If a line in the records below holds the word "recessive", copy it.

(Recorded data)
★ ★ ★ ★

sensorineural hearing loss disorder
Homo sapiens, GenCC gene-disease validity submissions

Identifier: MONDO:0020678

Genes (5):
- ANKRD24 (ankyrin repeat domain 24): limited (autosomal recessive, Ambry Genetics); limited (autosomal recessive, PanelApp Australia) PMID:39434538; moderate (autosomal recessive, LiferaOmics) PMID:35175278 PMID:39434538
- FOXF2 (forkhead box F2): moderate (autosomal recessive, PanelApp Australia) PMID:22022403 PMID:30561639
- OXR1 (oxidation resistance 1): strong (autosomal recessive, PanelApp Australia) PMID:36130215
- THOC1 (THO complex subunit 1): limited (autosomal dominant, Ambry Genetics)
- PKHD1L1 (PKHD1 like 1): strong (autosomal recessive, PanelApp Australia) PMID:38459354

★ ★ ★ ★

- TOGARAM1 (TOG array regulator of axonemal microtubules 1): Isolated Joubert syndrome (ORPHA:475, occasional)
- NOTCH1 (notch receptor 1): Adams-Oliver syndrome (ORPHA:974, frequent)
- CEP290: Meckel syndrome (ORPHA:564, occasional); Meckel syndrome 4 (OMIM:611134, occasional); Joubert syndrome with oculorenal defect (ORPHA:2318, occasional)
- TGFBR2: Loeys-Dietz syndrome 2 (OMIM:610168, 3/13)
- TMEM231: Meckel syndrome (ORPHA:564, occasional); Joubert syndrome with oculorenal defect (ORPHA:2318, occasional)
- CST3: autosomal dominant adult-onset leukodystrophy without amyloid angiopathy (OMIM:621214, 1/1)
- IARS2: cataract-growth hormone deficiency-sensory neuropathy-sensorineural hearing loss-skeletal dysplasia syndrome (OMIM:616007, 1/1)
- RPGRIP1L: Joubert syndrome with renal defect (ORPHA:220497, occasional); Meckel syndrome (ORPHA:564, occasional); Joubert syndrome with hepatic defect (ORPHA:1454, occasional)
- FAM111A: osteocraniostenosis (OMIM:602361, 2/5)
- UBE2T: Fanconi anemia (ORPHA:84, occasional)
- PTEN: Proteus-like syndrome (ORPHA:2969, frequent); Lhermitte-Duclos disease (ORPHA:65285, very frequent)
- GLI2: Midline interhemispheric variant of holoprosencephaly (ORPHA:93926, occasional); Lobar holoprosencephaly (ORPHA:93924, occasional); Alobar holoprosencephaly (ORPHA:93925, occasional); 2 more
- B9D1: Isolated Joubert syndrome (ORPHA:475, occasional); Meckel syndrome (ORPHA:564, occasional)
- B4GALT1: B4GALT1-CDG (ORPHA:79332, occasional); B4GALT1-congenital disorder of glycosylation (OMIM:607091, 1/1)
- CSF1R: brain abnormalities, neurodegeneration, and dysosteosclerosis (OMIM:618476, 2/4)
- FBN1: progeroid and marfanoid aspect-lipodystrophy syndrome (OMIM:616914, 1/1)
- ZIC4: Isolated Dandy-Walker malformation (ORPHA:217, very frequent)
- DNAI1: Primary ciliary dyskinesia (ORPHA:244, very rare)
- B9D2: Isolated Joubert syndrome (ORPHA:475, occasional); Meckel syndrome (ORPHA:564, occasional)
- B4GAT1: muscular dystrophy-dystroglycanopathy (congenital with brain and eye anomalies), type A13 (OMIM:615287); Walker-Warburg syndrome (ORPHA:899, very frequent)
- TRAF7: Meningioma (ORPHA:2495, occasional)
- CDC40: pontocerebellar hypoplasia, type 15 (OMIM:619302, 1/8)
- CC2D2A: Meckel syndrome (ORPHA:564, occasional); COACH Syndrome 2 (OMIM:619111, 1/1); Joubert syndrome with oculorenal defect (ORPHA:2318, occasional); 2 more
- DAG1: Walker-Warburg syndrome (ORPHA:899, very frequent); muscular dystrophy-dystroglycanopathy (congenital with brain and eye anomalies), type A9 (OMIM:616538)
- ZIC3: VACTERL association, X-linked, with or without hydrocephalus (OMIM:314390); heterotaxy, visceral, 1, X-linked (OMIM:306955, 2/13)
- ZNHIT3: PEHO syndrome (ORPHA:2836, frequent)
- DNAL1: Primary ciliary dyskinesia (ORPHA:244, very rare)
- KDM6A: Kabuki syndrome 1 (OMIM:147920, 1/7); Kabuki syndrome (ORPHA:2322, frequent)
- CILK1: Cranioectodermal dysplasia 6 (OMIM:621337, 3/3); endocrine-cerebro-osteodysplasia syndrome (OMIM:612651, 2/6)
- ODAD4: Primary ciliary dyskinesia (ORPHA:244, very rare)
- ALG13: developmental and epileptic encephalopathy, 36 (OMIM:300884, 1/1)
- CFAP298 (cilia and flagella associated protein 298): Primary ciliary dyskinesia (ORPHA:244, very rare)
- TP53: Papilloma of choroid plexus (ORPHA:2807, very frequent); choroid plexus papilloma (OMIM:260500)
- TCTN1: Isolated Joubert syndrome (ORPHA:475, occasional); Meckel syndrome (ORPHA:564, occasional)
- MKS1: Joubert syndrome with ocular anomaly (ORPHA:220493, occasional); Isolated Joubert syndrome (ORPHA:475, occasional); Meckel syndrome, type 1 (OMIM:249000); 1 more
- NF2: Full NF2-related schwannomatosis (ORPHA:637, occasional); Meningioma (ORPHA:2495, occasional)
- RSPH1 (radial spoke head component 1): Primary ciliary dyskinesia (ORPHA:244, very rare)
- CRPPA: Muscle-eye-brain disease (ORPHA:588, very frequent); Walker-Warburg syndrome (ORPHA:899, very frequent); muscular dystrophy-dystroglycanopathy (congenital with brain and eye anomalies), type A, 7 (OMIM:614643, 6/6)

★ ★ ★ ★

> [EXERCISE ANSWER]
- ANKRD24 (ankyrin repeat domain 24): limited (autosomal recessive, Ambry Genetics); limited (autosomal recessive, PanelApp Australia) PMID:39434538; moderate (autosomal recessive, LiferaOmics) PMID:35175278 PMID:39434538
- FOXF2 (forkhead box F2): moderate (autosomal recessive, PanelApp Australia) PMID:22022403 PMID:30561639
- OXR1 (oxidation resistance 1): strong (autosomal recessive, PanelApp Australia) PMID:36130215
- PKHD1L1 (PKHD1 like 1): strong (autosomal recessive, PanelApp Australia) PMID:38459354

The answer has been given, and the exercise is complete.